Thursday, December 16, 2010

Powerhouse

The first postseason game in NFL history was also the first indoor game in NFL history. It was played on December 18, 1932, in Chicago Stadium. In that game, the Bears took on the Portsmouth (Ohio) Spartans, who would soon move to Detroit and become the Lions. The account below is adapted from the recent book Heydays: Great Stories in Chicago Sports.

BRONKO NAGURSKI
     Bronko Nagurski grew up in International Falls, Minnesota, a remote outpost along the Canadian border, and from the time he was very young he was regarded as a sort of real-life Paul Bunyan. Clarence “Doc” Spears, his coach at the University of Minnesota, had a colorful account of how he recruited Nagurski. “I saw this young kid pushing a plow,” Spears said. “There was no horse or anything else, just this kid pushing a plow. I asked directions of him and he picked up the plow and pointed with it. I decided then and there he should go to Minnesota.”
     Bronko went on to perform spectacularly at Minnesota, and he joined the Bears in 1930. He weighed about 235 pounds at a time when very few players exceeded 210. A fullback on offense and a tackle on defense, he was easily the best player in the NFL at both positions. He was the heart and soul of the Bears’ powerhouse teams of the early thirties.
     “Bronko Nagurski was probably the greatest player I ever went up against,” said the Green Bay Packers’ Hall of Famer Clarke Hinkle. I thought to myself, ‘You either better start moving and go after him or just get the hell out of the way, because otherwise you are going to get killed.’”

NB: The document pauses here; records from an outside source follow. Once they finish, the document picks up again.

Organism: Homo sapiens
Source: Human Phenotype Ontology gene annotations

Genes with this phenotype in their diseases (9):
- DKK1 (dickkopf Wnt signaling pathway inhibitor 1): Arnold-Chiari malformation type I (ORPHA:268882, very frequent)
- GDF3 (growth differentiation factor 3): Isolated Klippel-Feil syndrome (ORPHA:2345, frequent)
- GDF6 (growth differentiation factor 6): Isolated Klippel-Feil syndrome (ORPHA:2345, frequent)
- HMBS (hydroxymethylbilane synthase): Acute intermittent porphyria (ORPHA:79276, frequent)
- HTRA1 (HtrA serine peptidase 1): Cerebral autosomal recessive arteriopathy-subcortical infarcts-leukoencephalopathy (ORPHA:199354, occasional)
- LRP6 (LDL receptor related protein 6): autosomal dominant osteopetrosis 4 (OMIM:621449, 1/1)
- MEOX1 (mesenchyme homeobox 1): Isolated Klippel-Feil syndrome (ORPHA:2345, frequent)
- RASA1 (RAS p21 protein activator 1): Parkes Weber syndrome (ORPHA:90307, occasional)
- TONSL (tonsoku like, DNA repair protein): SPONASTRIME dysplasia (ORPHA:93357, occasional)

Phenotype: Neck pain
An unpleasant sensation characterized by physical discomfort (such as pricking, throbbing, or aching) localized to the neck.
Identifier: HP:0030833
Parent terms: is a Pain in head and neck region
Gene set: Filopodium
Species: Homo sapiens
Database: Enrichr library Jensen TISSUES
Set type: genes or proteins expressed in a tissue or cell type
Resource: http://tissues.jensenlab.org/

Genes (33):
- AKT1 (AKT serine/threonine kinase 1)
- ARPC1A (actin related protein 2/3 complex subunit 1A)
- BAIAP2 (BAR/IMD domain containing adaptor protein 2)
- CDC42 (cell division cycle 42)
- CFL1 (cofilin 1)
- DBN1 (drebrin 1)
- DIAPH3 (diaphanous related formin 3)
- DLG4 (discs large MAGUK scaffold protein 4)
- EPS8 (EGFR pathway substrate 8, signaling adaptor)
- EZR (ezrin)
- FMN1 (formin 1)
- FMNL2 (formin like 2)
- FMNL3 (formin like 3)
- FSCN1 (fascin actin-bundling protein 1)
- FSCN3 (fascin actin-bundling protein 3)
- GP6 (glycoprotein VI platelet)
- GPM6A (glycoprotein M6A)
- LY6G6E (lymphocyte antigen 6 family member G6E (pseudogene))
- MCF2 (MCF.2 cell line derived transforming sequence)
- MYO10 (myosin X)
- OPHN1 (oligophrenin 1)
- PLPPR1 (phospholipid phosphatase related 1)
- PLXND1 (plexin D1)
- PXN (paxillin)
- RDX (radixin)
- RHOA (ras homolog family member A)
- RHOF (ras homolog family member F, filopodia associated)
- RHOG (ras homolog family member G)
- SEMA3E (semaphorin 3E)
- VASP (vasodilator stimulated phosphoprotein)
- VCL (vinculin)
- WAS (WASP actin nucleation promoting factor)
- WASL (WASP like actin nucleation promoting factor)
# behavioral defense response

Organism: Danio rerio
Source: ZFIN single-gene phenotypes, by affected structure or process
Aspect: biological process

A behavioral response seeking to protect an organism from an perceived external threat to that organism.

Genes whose perturbation gives this phenotype (1):
- pycr1a (pyrroline-5-carboxylate reductase 1a): (disrupted) pycr1a<cy51/cy51> (AB) ZDB-PUB-190517-1

Further genes annotated to more specific terms (10):
dhcr7, fcsk, katnal2, lrrtm4l1, npy, pank2, tafa2, th, vrk1, znf536

Identifier: GO:0002209
Synonyms: behavioural defense response
Parent terms: is a defense response; is a behavior
Child terms with annotated genes: behavioral fear response (10)
hsa-miR-1321, hsa-miR-6811-3p, hsa-miR-6720-5p, hsa-miR-4474-5p, hsa-miR-652-3p, hsa-miR-511-3p, hsa-miR-6826-5p, hsa-miR-548o-3p, hsa-miR-5587-3p, hsa-miR-4447, hsa-miR-23c, hsa-miR-3180-5p, hsa-miR-3616-5p, hsa-miR-8059, hsa-miR-3197, hsa-miR-150-3p, hsa-miR-4701-5p, hsa-miR-3160-5p, hsa-miR-3155a, hsa-miR-139-5p, hsa-miR-4745-5p, hsa-miR-6814-5p, hsa-miR-143-3p, hsa-miR-548k, hsa-miR-4653-5p,
hsa-miR-210-3p, hsa-miR-196a-5p, hsa-miR-3692-3p, hsa-miR-449a, hsa-miR-5697, hsa-miR-34c-3p, hsa-miR-140-3p, hsa-miR-1207-5p, hsa-miR-6764-3p, hsa-miR-8071, hsa-miR-488-3p, hsa-miR-8068, hsa-miR-3681-3p, hsa-miR-6883-5p, hsa-miR-6512-5p, hsa-miR-4722-5p, hsa-miR-6810-3p, hsa-miR-4761-5p, hsa-miR-335-3p, hsa-miR-6507-3p, hsa-miR-6789-5p, hsa-miR-4703-5p, hsa-miR-7-5p, hsa-miR-519d-5p, hsa-miR-548i,
hsa-miR-4476, hsa-miR-650, hsa-miR-1246, hsa-miR-193a-3p, hsa-miR-6751-5p, hsa-miR-9-5p, hsa-miR-4639-5p, hsa-miR-6722-3p, hsa-miR-6797-3p, hsa-miR-3934-5p, hsa-miR-187-3p, hsa-miR-4525, hsa-miR-552-5p, hsa-miR-4465, hsa-miR-548ar-3p, hsa-miR-526b-5p, hsa-miR-3689f, hsa-miR-7856-5p, hsa-miR-6893-5p, hsa-miR-3972, hsa-miR-6821-5p, hsa-miR-346, hsa-miR-1-3p, hsa-miR-520f-5p, hsa-miR-6133,
hsa-miR-5589-5p, hsa-miR-5683, hsa-miR-6832-3p, hsa-miR-4277, hsa-miR-513b-3p, hsa-miR-432-5p, hsa-miR-548au-3p, hsa-miR-618, hsa-miR-4520-2-3p, hsa-miR-632, hsa-miR-9-3p, hsa-let-7b-5p, hsa-miR-767-5p, hsa-miR-372-5p, hsa-miR-944, hsa-miR-505-5p, hsa-miR-4640-5p, hsa-miR-6771-5p, hsa-miR-6762-5p, hsa-miR-548ag, hsa-miR-4328, hsa-miR-6778-5p, hsa-miR-378a-3p, hsa-miR-4698, hsa-miR-302d-3p,
hsa-miR-4518, hsa-miR-382-3p, hsa-miR-6886-5p, hsa-miR-708-5p, hsa-miR-4740-5p, hsa-miR-26a-2-3p, hsa-miR-122-3p, hsa-miR-5189-5p, hsa-miR-580-5p, hsa-miR-6839-5p, hsa-miR-625-3p, hsa-miR-5093, hsa-miR-4743-5p, hsa-miR-520h, hsa-miR-1200, hsa-miR-5195-3p, hsa-miR-541-5p, hsa-miR-5590-5p, hsa-miR-212-5p, hsa-miR-5681a, hsa-miR-548t-5p, hsa-miR-4665-5p, hsa-miR-4258, hsa-miR-7113-3p, hsa-miR-548ad-5p,
hsa-miR-6806-5p, hsa-miR-3184-5p, hsa-miR-148b-3p, hsa-miR-520c-3p, hsa-miR-654-5p, hsa-miR-6895-5p, hsa-miR-377-3p, hsa-miR-188-5p, hsa-miR-877-3p, hsa-miR-379-3p, hsa-miR-6800-3p, hsa-miR-4773, hsa-miR-490-3p, hsa-miR-1193, hsa-miR-423-5p, hsa-miR-6853-3p, hsa-miR-1270, hsa-miR-548b-5p, hsa-miR-6516-5p, hsa-miR-409-3p, hsa-miR-4760-5p, hsa-miR-6514-5p, hsa-miR-548c-3p, hsa-miR-4452, hsa-miR-298,
hsa-miR-5000-5p, hsa-miR-181b-5p, hsa-miR-4643, hsa-miR-186-3p, hsa-miR-151a-3p, hsa-miR-6865-3p, hsa-miR-6834-3p, hsa-miR-3677-3p, hsa-miR-15a-5p, hsa-miR-526a-5p, hsa-miR-4709-3p, hsa-miR-4803, hsa-miR-3689d, hsa-miR-8060, hsa-miR-4527, hsa-miR-30b-5p, hsa-miR-339-5p, hsa-miR-4441, hsa-miR-4477a, hsa-miR-4652-3p, hsa-miR-4778-3p, hsa-miR-8061, hsa-miR-651-5p, hsa-miR-4767, hsa-miR-6869-5p,
hsa-miR-4697-5p, hsa-miR-548a-5p, hsa-miR-1269a, hsa-miR-4671-3p, hsa-miR-3936, hsa-miR-4728-5p, hsa-miR-4262, hsa-miR-5701, hsa-miR-4292, hsa-miR-221-3p, hsa-miR-6510-5p, hsa-miR-4656, hsa-miR-765, hsa-miR-144-3p, hsa-miR-6785-5p, hsa-miR-450b-5p, hsa-miR-6835-3p, hsa-let-7c-5p, hsa-miR-4802-3p, hsa-miR-6829-5p, hsa-miR-4777-3p, hsa-miR-152-3p, hsa-miR-122b-3p, hsa-miR-3120-3p, hsa-miR-635,
hsa-miR-6771-3p, hsa-miR-4660, hsa-miR-3135a, hsa-miR-122-5p, hsa-miR-7161-5p, hsa-miR-4770, hsa-miR-4471, hsa-miR-4768-3p, hsa-miR-3910, hsa-miR-6084

microRNA set: mTOR signaling pathway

     In the final game of the 1932 regular season, Nagurski’s 56-yard touchdown gallop led the Bears to a 9-0 victory over the Packers amid swirling snows at Wrigley Field. The win moved the Bears into a tie with the Portsmouth Spartans for first place in the NFL, and league president Joe Carr decided to have a playoff game to settle the issue. Because Portsmouth’s stadium seated only 8,000, the first postseason game in pro football history was scheduled for Chicago.
     That the NFL was still in its infancy was demonstrated by the fact that Portsmouth’s star tailback Dutch Clark, the league’s leading scorer, was not available for the game. His contract as basketball coach at Colorado College called for him to report immediately after the Spartans’ season was concluded, and it had no provision for an extra week.
     The weather worsened in the days leading up to the game, with snow continuing intermittently and the temperature plummeting to below zero. Bears coach and owner George Halas recognized that few hardy souls were likely to pay hard-earned Depression dollars to sit out in a blizzard at Wrigley Field, so he got approval from the league to play the game indoors at Chicago Stadium. Inside the Stadium, a field was set up that was 20 yards shorter and 15 feet narrower than the standard.
     A circus had come through the week before, and a six-inch layer of dirt remained on the Stadium’s cement floor. With rolls of sod laid on top of the dirt, the playing surface was passable and certainly safer than the frozen ground at Wrigley Field. One observer reported, however, that the arena “was a little too aromatic, what with the horses and elephants that had traipsed around there a few days before the game.”
     More than 11,000 people showed up, vindicating the decision to play the game indoors. “They were exposed to the violence of professional football,” Richard Whittingham wrote, “in a way that spectators in outdoor stadiums never were. In the enclosed stadium, the sounds of impact when players blocked or tackled each other resounded through the acoustically controlled hall.”
     Both defenses held sway for the first three quarters. There was only one punt returned all day, as most of them flew well into the seats. The Bears’ Red Grange was knocked out cold when he was thrown out of bounds and into the hockey boards after an end run of 15 yards. He was carted off, but soon returned. In the fourth quarter, Dick Nesbitt of the Bears intercepted a pass at the Spartans’ seven-yard line. Nagurski bulled his way down to the two on first down, but then he was stopped for virtually no gain on his next two attempts.
     On fourth down and goal, the Portsmouth defenders massed in the middle of the line, convinced that Nagurski would carry the ball again. Bronko did take the handoff from quarterback Carl Brumbaugh, but instead of charging ahead, he backpedaled and lofted a pass over the scrum at the goal line. Grange was alone in the end zone to gather it in for a touchdown. Portsmouth coach Potsy Clark was apoplectic, arguing that Bronko had been too close to the line of scrimmage when he delivered the ball (at the time, one had to be at least five yards behind the line in order to throw a legal forward pass). Potsy may have been right, but the call stood.
     When Clark finally calmed down and returned to the sidelines, Tiny Engebretsen kicked the extra point for the Bears. Several minutes later, a Spartan fumble rolled out of the end zone for a safety. The score of 9-0 held up, and the Bears were world champions.
     The postseason playoff game stirred up so much interest that NFL owners quickly agreed to make it an annual event. Accordingly, the league was split into two divisions whose winners would meet after the season for the championship. This model remained in place until the inaugural Super Bowl after the 1966 season.